Il est vrai que cette histoire comporte de nombreux thèmes propices au roman noir par excellence. Et, dépoussiérée, elle devient d'une actualité romanesque forte. Il aurait suffit de changer les noms des personnages, les lieux, l'époque, et tout cela semblerait nouveau.

Comme quoi, rien ne se perd, rien ne se crée, tout se transforme comme l'affirmait Lavoisier, une maxime qui n'est que la paraphrase du philosophe grec présocratique Anaxagore : Rien ne naît ni ne périt, mais des choses déjà existantes se combinent, puis se séparent de nouveau.
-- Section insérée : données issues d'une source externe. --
Organism: Homo sapiens
Source: ChEA3 tissue library, upper GI
Content: genes co-expressed with the factor in samples of this tissue

Co-expressed genes (300):
PIK3C2G, CLDN18, FUT9, CCKAR, SLC4A4, TAS2R20, PLCG2, AP004289.2, ESRRG, CTB-78O21.1, CBLIF, LIPF, SLC12A2, AC003989.4, SSXP10, FAT3, CPD, ARHGEF28, TAS2R31, VPS13C, FGD4, SLC41A2, LIFR, TC2N, RALGAPA2,
NDFIP1P1, MYRF, CFL1P3, FREM2, ANXA10, ACER2, SNRPGP18, SPTBN1, RIMBP3C, TMEM14EP, VSIG2, DDX17, RP4-597J3.1, ADH1C, HTR1B, BLTP1, TAS2R19, RP1-37M3.8, USP34, TXNIP, MTND4P20, IFNK, EDDM3CP, CTD-2566J3.2, B4GALNT2,
ATP8B1, VSIG1, LYZ, ATP4B, FAR1, RP11-1J11.1, DGKD, MUC5AC, OGT, AC006994.1, RP11-677M14.6, ASPH, CTSE, LRIG1, ATP4A, TRIM2, GATA6, NPM1P26, SNRPCP4, RP11-57K17.1, RPL17P17, HMGCS2, KCTD10P1, TMPRSS2, NDUFB5P2,
RP11-631M6.3, KMT2C, SHLD2P2, MACF1, PPEF2, GATA4, SH3BGRL2, RP11-182I10.2, CEMIP2, CAPN13, KCNJ16, SLC60A1, YBX1P7, MTRNR2L6, FMO5, BIRC6, RP11-445J14.1, GPRC5C, LRBA, GPR52, HERC1, SETP10, HMGN1P12, RP4-593M8.1, MTND4P19,
TM9SF3, RP11-629O1.3, RP11-225N10.3, CTC-455F18.3, PI15, RP11-797J4.1, RP11-474L11.5, CTD-2005D20.1, RAB11FIP1P1, SMG1P3, HMGB3P32, RP4-814D15.1, SYNE2, PLLP, AP000769.1, NBEAL1, PKHD1, GLUL, ETNK1, RP11-5N19.3, RP11-201O14.2, RP11-258C19.4, SLMAP, SERPINA4, HID1,
RP11-459D22.1, UNC5CL, RP11-673D15.9, COBLL1, RP11-575G13.2, BNIP3P17, RP11-177N22.2, CCSER1, AC096921.2, ATP11B, EDEM3, RP11-430C7.2, IL33, SMG1, ARHGEF12, RP3-522J7.5, LGR4, ZBTB8OSP1, SMG1P1, EIF4B, ABCC5, AC124914.3, ARFGEF3, RP11-430H12.2, SULT1C2,
COX5BP3, MED13, CARNS1, RP11-17E4.1, RP11-974F13.5, SEL1L3, RP11-457K10.2, TEX47, RPL7L1P2, SIDT2, RP11-40A7.2, UGT2A3, DAPK1, H4C4, DUTP7, RP11-484D2.3, HMGN1P2, TAS2R43, SIK2, PTTG1P1, OR7A19P, VPS13B, ITGA1, SMCHD1, FAM177B,
ATM, BNIP3P26, HNRNPH1, B4GALNT3, SLC9A2, LDHAL6EP, MTRNR2L8, MLPH, FAM107B, GS1-165B14.2, RP11-648L3.1, H4C6, UBQLN3, UTRN, BNIP3P8, CYP2C58P, SF3B1, PRDM16, AGR2, TAS2R6P, EFCAB14, MTND5P14, ATP8A1, DST, BNIP3P24,
AQP4, CA9, MYO5C, TMEM63A, LNPEP, AC073850.6, BNIP3P27, PSMD10P1, RP5-1049G16.4, GCNT1, C1QL3, FUT8, DDX6, DOP1A, SYNE1, FRYL, FAT4, MON2, CPSF6, METTL21AP1, AFF4, MTRNR2L1, DNAJC10, RP11-311B14.1, CTD-2275D10.2,
AC104058.1, CYSTM1, CAPZA3, VPS13A, DENND4C, ZNF840P, CANX, UBR4, SPATA13, CD46, TAS2R3, SPCS3, RP1-224A6.8, RP11-829H16.5, RP4-614C10.1, COL4A1, IL6ST, FER1L6, CTNNB1, AKAP13, FAT1, CTD-2381F24.1, PGA4, BX842568.2, GPR174,
ARSDP1, RP11-521A24.1, BRWD1, RP11-320P11.1, ZBTB37, BMP2KL, PGA3, PTCH2, BCAS1, PTPN2P2, MARK3P1, H1-4, AC109631.1, RGPD6, BNIP3P25, RPL31P20, BHLHA15, RP11-192M23.1, HELZ, USP9X, FARP1, RP4-809F4.1, RP11-863K10.4, CDC42BPA, LRP6,
RP4-635A23.3, RALGAPA1, AC121251.1, MKLN1, LIPT1P1, H1-2, NDUFA3P1, CKMT2, RP5-1042K10.12, RP11-382D8.3, FOXP4, NCOR1, PHACTR2P1, CD164, COL3A1, PCDHGA4, SULT1C3, A4GNT, RP11-239C9.1, ZDHHC20, ABHD2, AKR7A3, TRIP12, ARFGEF1, AC019070.1

Transcription factor: MECOM (MDS1 and EVI1 complex locus)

Première édition Série Noire N°2355. Parution 6 septembre 1994. 160 pages.

Première édition Série Noire N°2355. Parution 6 septembre 1994. 160 pages.

Didier LAMAISON et SOPHOCLE : Oedipe Roi roman suivi de Oedipe roi tragédie. Roman d'après la tragédie et traduction inédite du grec ancien, annotations et présentation par Didier Lamaison. Nouvelle édition Folio Policier n°401. Parution le 18 mai 2017. 288 pages.